Fundamentals 17 min read

How Do Network Switches Work? From Layer 2 to Layer 4 Explained

This article explains the operating principles, main functions, characteristics, and classifications of Ethernet switches, covering layer‑2 learning and forwarding, layer‑3 routing, layer‑4 load‑balancing, and the technical criteria used to evaluate switch performance.

Open Source Linux
Open Source Linux
Open Source Linux
How Do Network Switches Work? From Layer 2 to Layer 4 Explained

1 Switch

Working principle of a switch

The switch builds a MAC‑address table by mapping source MAC addresses in received frames to the corresponding ports.

It compares the destination MAC address of each frame with the MAC table to decide the forwarding port.

If the destination MAC is unknown, the frame is flooded to all ports.

Broadcast and multicast frames are forwarded to all ports.

Three main functions of a switch

Learning : the switch records each port’s connected device MAC address in its MAC table.

Forwarding / Filtering : when a destination MAC is found in the table, the frame is sent only to the associated port; broadcast/multicast frames are sent to all ports.

Loop elimination : redundant loops are avoided using the Spanning Tree Protocol while still allowing backup paths.

Working characteristics of a switch

Each port connects to an independent collision domain.

All ports share the same broadcast domain (unless VLANs are configured).

The switch operates at the data‑link layer, forwarding frames based on header information.

Classification of switches

Based on frame‑processing mode, switches are mainly divided into two types:

Store‑and‑forward : the entire frame is received and error‑checked before forwarding; latency varies with frame length.

Cut‑through : the switch forwards the frame as soon as it reads the destination address, without waiting for the whole frame; latency is constant.

2 Layer 2/3/4 Switches

Various interpretations exist:

Interpretation 1

Layer 2 switching (bridging) forwards packets based on unique MAC addresses.

Layer 3 switching performs hardware‑based routing.

Layer 4 switching also considers TCP/UDP application ports, enabling policy‑based QoS and traffic prioritization.

Interpretation 2

Layer 2 switch – MAC‑based.

Layer 3 switch – IP‑based with VLAN support.

Layer 4 switch – application‑port based.

Interpretation 3

Layer 2 technology evolved from bridges to VLANs, operating at the data‑link layer and forwarding based solely on MAC addresses.

Layer 3 technology works at the network layer, using IP headers to create routing paths and forward packets without full packet inspection.

Layer 2 switching technology

Layer 2 switches learn MAC addresses, store them in an internal table, and forward frames accordingly. The process includes:

Reading the source MAC address to associate the sending port.

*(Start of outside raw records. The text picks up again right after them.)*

n2m2nmasn transport, extracellular to lysosome | N-Acetyl-beta-D-glucosaminyl-1,2-alpha-D-mannosyl-1,3-(N-acetyl-beta-D-glucosaminyl-1,2-alpha-D-mannosyl-1,6)-(N-acetyl-beta-D-glucosaminyl-1,4)-beta-D-mannosyl-1,4-N-acetyl-beta-D-glucosaminyl-R [extracellular] → N-Acetyl-beta-D-glucosaminyl-1,2-alpha-D-mannosyl-1,3-(N-acetyl-beta-D-glucosaminyl-1,2-alpha-D-mannosyl-1,6)-(N-acetyl-beta-D-glucosaminyl-1,4)-beta-D-mannosyl-1,4-N-acetyl-beta-D-glucosaminyl-R [lysosome] | several | - | - | -
Arachidonate transport reaction, ER | arachidonate [lysosome] ⇌ arachidonate [cytoplasm] | several | - | - | -
Hexadecanoate transport reaction | Hexadecanoate (n-C16:0) [lysosome] ⇌ Hexadecanoate (n-C16:0) [cytoplasm] | several | - | - | -
solute carrier family 27 (fatty acid transporter), member 5 TCDB:4.C.1.1.5 TCDB:4.C.1.1.8 | stearidonic acid C18:4, n-3 [lysosome] ⇌ stearidonic acid C18:4, n-3 [cytoplasm] | several | - | 100765567 | -
Vesicular transport | linoleate [lysosome] → linoleate [endoplasmic_reticulum] | several | - | - | -
Vesicular transport | linoleate [lysosome] ⇌ linoleate [cytoplasm] | several | - | - | -
cholesterol vesicular transport | cholesterol [lysosome] ⇌ cholesterol [cytoplasm] | several | - | - | -
Histidine Vesicular transport | L-histidine [lysosome] → L-histidine [cytoplasm] | several | - | - | -
Pi facilitated diffusion | phosphate [lysosome] → phosphate [cytoplasm] | several | - | - | -
Vesicular transport | gamma-linolenate [cytoplasm] → gamma-linolenate [lysosome] | several | - | - | -
Vesicular transport | octadecenoate (n-C18:1); cis-9-Octadecenoate [lysosome] ⇌ octadecenoate (n-C18:1); cis-9-Octadecenoate [cytoplasm] | several | - | - | -
Vesicular transport | Hexadecenoate (n-C16:1) (n-7) [cytoplasm] → Hexadecenoate (n-C16:1) (n-7) [lysosome] | several | - | - | -
Vesicular transport | alpha-linolenate [cytoplasm] → alpha-linolenate [lysosome] | several | - | - | -
Vesicular transport | alpha-linolenate [lysosome] → alpha-linolenate [endoplasmic_reticulum] | several | - | - | -
Vesicular transport | all-cis-icosa-8,11,14-trienoate [cytoplasm] → all-cis-icosa-8,11,14-trienoate [lysosome] | several | - | - | -
Vesicular transport | all-cis-icosa-8,11,14-trienoate [lysosome] → all-cis-icosa-8,11,14-trienoate [endoplasmic_reticulum] | several | - | - | -
Transport reaction | Chitobiose [extracellular] → Chitobiose [lysosome] | several | - | - | -
s2l2fn2m2masn transport, extracellular to lysosome | PA6 [extracellular] → PA6 [lysosome] | several | - | - | -
s2l2n2m2masn transport, extracellular to lysosome | de-Fuc form of PA6 [extracellular] → de-Fuc form of PA6 [lysosome] | several | - | - | -
sgalside hs intracellular transport | sulfatide galactocerebroside [cytoplasm] ⇌ sulfatide galactocerebroside [lysosome] | several | - | - | -
Sulfate transport (lysosome) | sulfate [lysosome] ⇌ sulfate [cytoplasm] | several | - | - | -
sphingosine intracellular transport | sphingosine(1+) [cytoplasm] ⇌ sphingosine(1+) [lysosome] | several | - | - | -
sphingomyelin intracellular transport | sphingomyelin betaine [cytoplasm] ⇌ sphingomyelin betaine [lysosome] | several | - | - | -
5,6,7,8-Tetrahydrofolate transport, diffusion, lysosomal | 5,6,7,8-Tetrahydrofolate [cytoplasm] ⇌ 5,6,7,8-Tetrahydrofolate [lysosome] | several | - | - | -
thymidine facilated transport from lysosome | Thymidine [lysosome] ⇌ Thymidine [cytoplasm] | several | - | 100767453 | -
udpacgal intracellular transport | UDP-N-acetyl-D-galactosamine(2-) [cytoplasm] ⇌ UDP-N-acetyl-D-galactosamine(2-) [lysosome] | several | - | - | -
udp intracellular transport | UDP [cytoplasm] ⇌ UDP [lysosome] | several | - | - | -
uridine facilated transport from lysosome | Uridine [lysosome] ⇌ Uridine [cytoplasm] | several | - | 100767453 | -
Xylose efflux from lysosome | aldehydo-D-xylose [lysosome] → aldehydo-D-xylose [cytoplasm] | several | - | - | -
m4masn transport, extracellular to lysosome | (alpha-D-mannosyl)4-beta-D-mannosyl-diacetylchitobiosyl-L-asparagine (protein) [extracellular] → (alpha-D-mannosyl)4-beta-D-mannosyl-diacetylchitobiosyl-L-asparagine (protein) [lysosome] | several | - | - | -
Arginine transport, lysosomal | L-argininium(1+) [lysosome] → L-argininium(1+) [cytoplasm] | several | - | - | -
Transport of L-Proline   via Proton Symport, Reversible, Lysosomal | H+ [lysosome] + L-proline [lysosome] ⇌ H+ [cytoplasm] + L-proline [cytoplasm] | several | - | - | -
Isoleucine transport, lysosomal | L-isoleucine [lysosome] → L-isoleucine [cytoplasm] | several | - | - | -
Threonine transport, lysosomal | L-threonine [lysosome] → L-threonine [cytoplasm] | several | - | - | -
Asparagine transport, lysosomal | L-asparagine [lysosome] → L-asparagine [cytoplasm] | several | - | - | -
Aspartate transport, lysosomal | L-aspartate(1-) [lysosome] → L-aspartate(1-) [cytoplasm] | several | - | - | -
Cystine transport, lysosomal | L-cysteine [lysosome] → L-cysteine [cytoplasm] | several | - | - | -
Glutamine transport, lysosomal | L-glutamine [lysosome] → L-glutamine [cytoplasm] | several | - | - | -
Leucine transport, lysosomal | L-leucine [lysosome] → L-leucine [cytoplasm] | several | - | - | -
Lysine transport, lysosomal | L-lysinium(1+) [lysosome] → L-lysinium(1+) [cytoplasm] | several | - | - | -
Methionine transport, lysosomal | L-methionine [lysosome] → L-methionine [cytoplasm] | several | - | - | -
Phenylalanine transport, lysosomal | L-phenylalanine [lysosome] → L-phenylalanine [cytoplasm] | several | - | - | -
Serine transport, lysosomal | L-serine [lysosome] → L-serine [cytoplasm] | several | - | - | -
Tryptophan transport, lysosomal | L-tryptophan [lysosome] → L-tryptophan [cytoplasm] | several | - | - | -
Tyrosine transport, lysosomal | L-tyrosine [lysosome] → L-tyrosine [cytoplasm] | several | - | - | -
Valine transport, lysosomal | L-valine [lysosome] → L-valine [cytoplasm] | several | - | - | -
fatty acid intracellular transport | Rtotal [cytoplasm] ⇌ Rtotal [lysosome] | several | - | - | -

Subsystem: TRANSPORT, LYSOSOMAL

Looking up the destination MAC in the table.

If found, copying the frame to the matched port; otherwise broadcasting to all ports.

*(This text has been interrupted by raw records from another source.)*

One subsystem of SGB_006 (petemeng/metagenomics-best-practices), a genome-scale metabolic model of an organism or community that the file does not name: 5 reactions and 1 gene.

1. GTP 7,8-8,9-dihydrolase, EC 3.5.4.16
   H2O + GTP → 2 H+ + Formate + 7,8-Dihydroneopterin 3'-triphosphate  (cytosol)
   Genes: SGB_006__k141_7926_13
   KEGG R00424; MetaNetX MNXR100453

2. formamidopyrimidine nucleoside triphosphate amidohydrolase, EC 3.5.4.16
   H2O + Formamidopyrimidine nucleoside triphosphate ⇌ H+ + Formate + 2,5-Diaminopyrimidine nucleoside triphosphate  (cytosol)
   Genes: SGB_006__k141_7926_13
   MetaNetX MNXR105382

3. 2,5-Diaminopyrimidine nucleoside triphosphate mutase, EC 3.5.4.16
   2,5-Diaminopyrimidine nucleoside triphosphate ⇌ 2,5-Diamino-6-(5'-triphosphoryl-3',4'-trihydroxy-2'-oxopentyl)- amino-4-oxopyrimidine  (cytosol)
   Genes: SGB_006__k141_7926_13
   KEGG R05048; MetaNetX MNXR105383

4. 2-Amino-4-hydroxy-6-(erythro-1,2,3-trihydroxypropyl) dihydropteridine triphosphate hydrolase, EC 3.5.4.16
   2,5-Diamino-6-(5'-triphosphoryl-3',4'-trihydroxy-2'-oxopentyl)- amino-4-oxopyrimidine → H2O + 7,8-Dihydroneopterin 3'-triphosphate  (cytosol)
   Genes: SGB_006__k141_7926_13
   KEGG R04639; MetaNetX MNXR105370

5. GTP 8,9-hydrolase, EC 3.5.4.16
   H2O + GTP → H+ + Formamidopyrimidine nucleoside triphosphate  (cytosol)
   Genes: SGB_006__k141_7926_13
   MetaNetX MNXR105308

Subsystem: preQ0 biosynthesis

Learning new MAC addresses from responses to reduce future broadcasts.

Key performance factors include bus bandwidth, MAC‑table size, and ASIC design.

Routing technology

Routers operate at the network layer, maintaining routing tables to determine next‑hop destinations. They exchange routing information via distance‑vector or link‑state protocols and forward packets based on the best path.

Layer 3 switching technology

Layer 3 switches combine high‑speed hardware forwarding with routing capabilities, allowing rapid intra‑LAN traffic while providing IP‑level routing.

Hardware‑accelerated data forwarding : frames are switched at line speed, often reaching tens of Gbit/s.

Simplified routing software : only the routing decision is handled by software; the bulk of traffic is forwarded by the hardware layer.

Typical deployment: small LANs use Layer 2 switches; large networks use Layer 3 switches to accelerate intra‑LAN traffic while routers handle inter‑network routing.

3 Fourth‑Layer Switching Technology

Fourth‑layer (Layer 4) switching decides forwarding not only by MAC or IP addresses but also by TCP/UDP application port numbers, enabling load‑balancing among server groups (VIPs) for protocols such as HTTP, FTP, NFS, Telnet, etc.

Each server group is assigned a virtual IP (VIP). When a client initiates a connection, the switch selects the optimal server, replaces the VIP with the real server IP, and forwards the session. Subsequent packets are mapped accordingly until the session ends.

Principles of Layer 4 switching

The transport layer (OSI Layer 4) carries TCP and UDP, whose headers contain port numbers that uniquely identify application services. Well‑known ports (1–255) are standardized; other ports are assigned by IANA.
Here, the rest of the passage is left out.